Available records ->
SRR9206296.asm1 (Gibbons-Lab/2021_microbiome_course_data): Exchange and demand reactions
Organism: an organism or community that the file does not name
196 reactions.

Boundary reactions, cytosol, leaves the system: 2-Octaprenyl-6-hydroxyphenol; 4-Hydroxy-benzyl alcohol.
Boundary reactions, extracellular space, both ways: (S)-Propane-1,2-diol; 1,4-alpha-D-glucan; N 2 methyl 3 5 dinitrophenyl 4 methyl 3 5 dinitroaniline; 2 methylpropanoic acid; D-Glycerate 2-phosphate; N N bis 3 5 dinitrotolyl amine; 3 AMP; 3 CMP; Guanosine 3 phosphate; 3 methylbutanoic acid; 3-Phospho-D-glycerate; 3 UMP; 4-Aminobutanoate; 4-Aminobenzoate; Trans 4 Hydroxy L proline; L-alanine-D-glutamate-meso-2,6-diaminoheptanedioate; L-alanine-L-glutamate; Alpha L Arabinan; 3 Hydroxydodecanoic acid; 3 Hydroxypentanoic acid; D-Arabitol; Acetaldehyde; N-Acetyl-D-glucosamine; N-Acetyl-L-glutamate; N-Acetyl-D-mannosamine; R Acetoin; 2-Oxoglutarate; D-Alanine; L-Alanine; Alginate 5 units of D mannuronate completelly acetylated; Allantoin; N-Acetyl-D-glucosamine(anhydrous)N-Acetylmuramic acid; L-Arabinose; Alpha-L-Arabinan (3 subunits); Arbutin 6-phosphate; Arbutin; L-Arginine; L-Asparagine; L-Aspartate; Benzoate; Calcium; L-Carnosine; Cellobiose; Choline; Citrate; Chloride; CO2; Co2+; Copper; L-Cysteine; Deoxyadenosine; Decanoate (n-C10:0); Deoxycytidine; Deoxyguanosine; Dihydroxyacetone; Deoxyinosine; Deoxyuridine; Enterochelin; Ethanolamine; D-Fructose 6-phosphate; Formaldehyde; Fe2+; Iron (Fe3+); Fe(III)dicitrate; Ferrypyoverdine P putida KT2440 specific; Fe-enterobactin; Folate; Formate; D-Fructose; D-Glucose 1-phosphate; Sn-Glycero-3-phosphocholine; Glycerophosphoglycerol; Glycerophosphoserine; D-Glucose 6-phosphate; Beta D-Galactose; D-Galactose; Galactitol; D-Galacturonate; D-Glucosamine 6-phosphate; D-Glucosamine; Glycolaldehyde; D-Glucose; D-Glucuronate; L-Glutamine; L-Glutamate; Beta-1,3/1,4-glucan (Barley, n=4, Glc beta1->3,4 Glc); Beta-1,3/1,4-glucan (Barley, n=6, Glc beta1->3,4 Glc); Glycine; D-Glyceraldehyde; Glycine betaine; Glycerol 3-phosphate; Glycerol; Reduced glutathione; Guanine; Hydrogen peroxide; H2O; Hydrogen sulfide; H+; L-Histidine; Hexanoate (n-C6:0); Isobutanol; L-Isoleucine; Indole; Myo-Inositol; Inosine; Iron bound extracellular staphyloferrin A; Iron bound extracellular staphyloferrin B; Potassium; L-Lactate; Lactose; L-Leucine; Laminaribiose; L-Lysine; L-Lyxose; M-Xylene; L-Malate; Maltose; D-Mannose 6-phosphate; D-Mannose; Mannotriose (beta-1,4); Melibiose; Methanol; D-Methionine; L-Methionine; L Methionine S oxide; Magnesium; Manganese; D-Mannitol; Molybdate; Methanesulfonate; Nitrous oxide; Nicotinamide; Ammonium; Nitrite; Nitrate; Nitric oxide; O2; Octadecenoate (n-C18:1); Octanoate (n-C8:0); Oxalate; P-methyltoluene; Phenylacetaldehyde; Phenylethyl alcohol; Phenethylamine; Pentanesulfonate; Phosphoenolpyruvate; L-Phenylalanine; Protoheme; Phosphate; Propanoyl phosphate.
Boundary reactions, extracellular space, both ways: Phosphonate; L-Proline; L-Prolinylglycine; O-Phospho-L-serine; Putrescine; Pyoverdine P putida specific; Raffinose; L-Rhamnose; Sulfur; Salmochelin-S4; Salmochelin-S4-Fe-III; D-Sorbitol; D-Serine; L-Serine; Sulfite; Sulfate; Spermidine; Staphyloferrin A; Staphyloferrin B; Sucrose; D-tartrate; Thiamin; L-Threonine; L-Threonine O-3-phosphate; Thymine; Thymidine; 2 4 6 Trinitrotoluene; Toluene; Trehalose; L-Tryptophan; Thiosulfate; L-Tyrosine; Undecaprenyl diphosphate; Undecaprenyl phosphate; UMP; Uracil; Urea; L-Valine; Xanthosine; Xylotriose; D-Xylose; Xylan (4 backbone units, 1 glcur side chain); Xylobiose; Zinc.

Task prompt -> Would you output, from the records above, exactly the run of lines that starts at the line containing "Organism: an organism" and ends at the line containing "Boundary reactions, cytosol, leaves", and only that run?

Your response ->
Organism: an organism or community that the file does not name
196 reactions.

Boundary reactions, cytosol, leaves the system: 2-Octaprenyl-6-hydroxyphenol; 4-Hydroxy-benzyl alcohol.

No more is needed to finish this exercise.